Thursday, October 06, 2011


Since April 2011 Americans witnessed a political theater over the U.S. debt ceiling. The Standard and Poor’s review of that performance resulted in a downgrade of the federal government’s credit rating.

While Congress raised the debt ceiling for now, the U.S. debt remains a problem and the short-term solution offered by the deal in Congress does little to give us a long-lasting solution.

The creation of a “super” deficit committee by Congress merely kicked the can down the road. Congress, and its long years of indecision regarding what to do about deficits and the national debt, is the problem!

The U.S. is currently experiencing historically high levels of debt. The best way policy experts have of measuring debt burden is comparing the national debt to total Gross Domestic Production (GDP). Today, the total net debt is 75% of GDP. This type of high debt is normal during periods of war like that of WWI and WWII. We are at war in Afghanistan and Iraq; however, that is nowhere near the wartime mobilization of WWI and WWII.

The U.S. debt is an accumulation of many years of deficits, which has been brought about by exceeding revenues during past fiscal year. These deficits did not cause our current situation alone. The U.S. has run an annual deficit in almost every year since 1945. But we have never encountered debt levels as perilous as the one we have now.

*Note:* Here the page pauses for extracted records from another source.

Malathion
Cherax destructor, Comparative Toxicogenomics Database, MeSH D008294

Effects on cell and tissue processes:
- [Malathion results in increased negative regulation of hydrolase activity] which results in decreased cholinesterase activity, in Nervous System (PMID 28554137)
- [[Malathion results in increased negative regulation of hydrolase activity] which results in decreased cholinesterase activity] which results in decreased hydrolysis of Acetylthiocholine, in Nervous System (PMID 28554137)
- [[Malathion results in increased negative regulation of hydrolase activity] which results in decreased cholinesterase activity] which results in decreased hydrolysis of Butyrylthiocholine, in Nervous System (PMID 28554137)
- [Malathion results in increased negative regulation of transferase activity] which results in decreased glutathione transferase activity, in Hepatopancreas (PMID 28554137)
- Malathion results in increased negative regulation of hydrolase activity, in Nervous System (PMID 28554137)
- Malathion results in increased negative regulation of P-type sodium:potassium-exchanging transporter activity, in Gills (PMID 28554137)
- Malathion results in increased negative regulation of transferase activity, in Hepatopancreas (PMID 28554137)
EC 3.2.1.103: keratan-sulfate endo-1,4-beta-galactosidase

Reaction catalysed:
- Endohydrolysis of (1->4)-beta-D-galactosidic linkages in keratan sulfate
Other names: endo-beta-galactosidase
Comments:
- Hydrolyzes the 1,4-beta-D-galactosyl linkages adjacent to 1,3-N-acetyl-alpha-D-glucosaminyl residues.
- Also acts on some non-sulfated oligosaccharides, but only acts on blood group substances when the 1,2-linked fucosyl residues have been removed (cf. EC 3.2.1.102).
Class: Hydrolases (EC 3.-.-.-) > Glycosylases (EC 3.2.-.-) > Glycosidases, i.e. enzymes hydrolyzing O- and S-glycosyl compounds (EC 3.2.1.-)

Swiss-Prot proteins (1 in 1 organisms):
- Sphingobacterium multivorum: Q9ZG90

Our debt is due to structural causes brought about by poor political choices. These poorly designed public policies directly contributed to the housing bubble, loose oversight of Fannie Mae and Freddie Mac, lack of regulations on sub-prime lending and low-interest rates for far to long.

Public policies in response to the 2008 meltdown led to even higher debt with its fiscal stimulus and monetary policy. We should not fault the federal government’s response to the crisis in 2008; there were very few alternatives available once we got into that mess.

So you see, our large debt burden problem is structural and will not be reversed when the economy picks up. The hole the Congress has dug for our country is far to deep and getting deeper at an accelerating rate. We are coming to a tipping point. If we reach that point, several negative consequences could result.

1. The national debt will crowd out private investment.
2. Spending will have to be cut and taxes raised to pay off just the increasing interest on the U.S. debt.
3. The debt load will severely restrict the government’s ability to act in times of an emergency.

There is time to start reversing the trend; we are not doomed to the fate of countries such as Greece and Ireland. Yet, it will take a bipartisan approach and shared sacrifice to correct our present course and here in lays the problem. We have seen how our Congress and Senate work together, or should I say do not work together. If the U.S. continues down the same road it has been on for the last 12 years, we are going to get the same results: recessions, higher U.S. debt and continued high unemployment.

The definition of insanity is continuing to do the same thing you have always done an expecting a different results.

You can be part of the solution. We are about to go through the thing that has always made this country GREAT! A National election! You need to meet with our candidates and listen closely to them. You also need to be heard by them. You need to be heard saying that you will not stand for politics as usual. You know in your heart of hearts that to actually fix the problems of the U.S. debt, unemployment and our country; we will have to raise taxes and cut spending. Don’t stand for a politician that is promising “No new taxes” or “We can cut spending” alone. They are simply saying what you want to hear to get elected. Stand up for what you personally feel it is going to take to fix our country!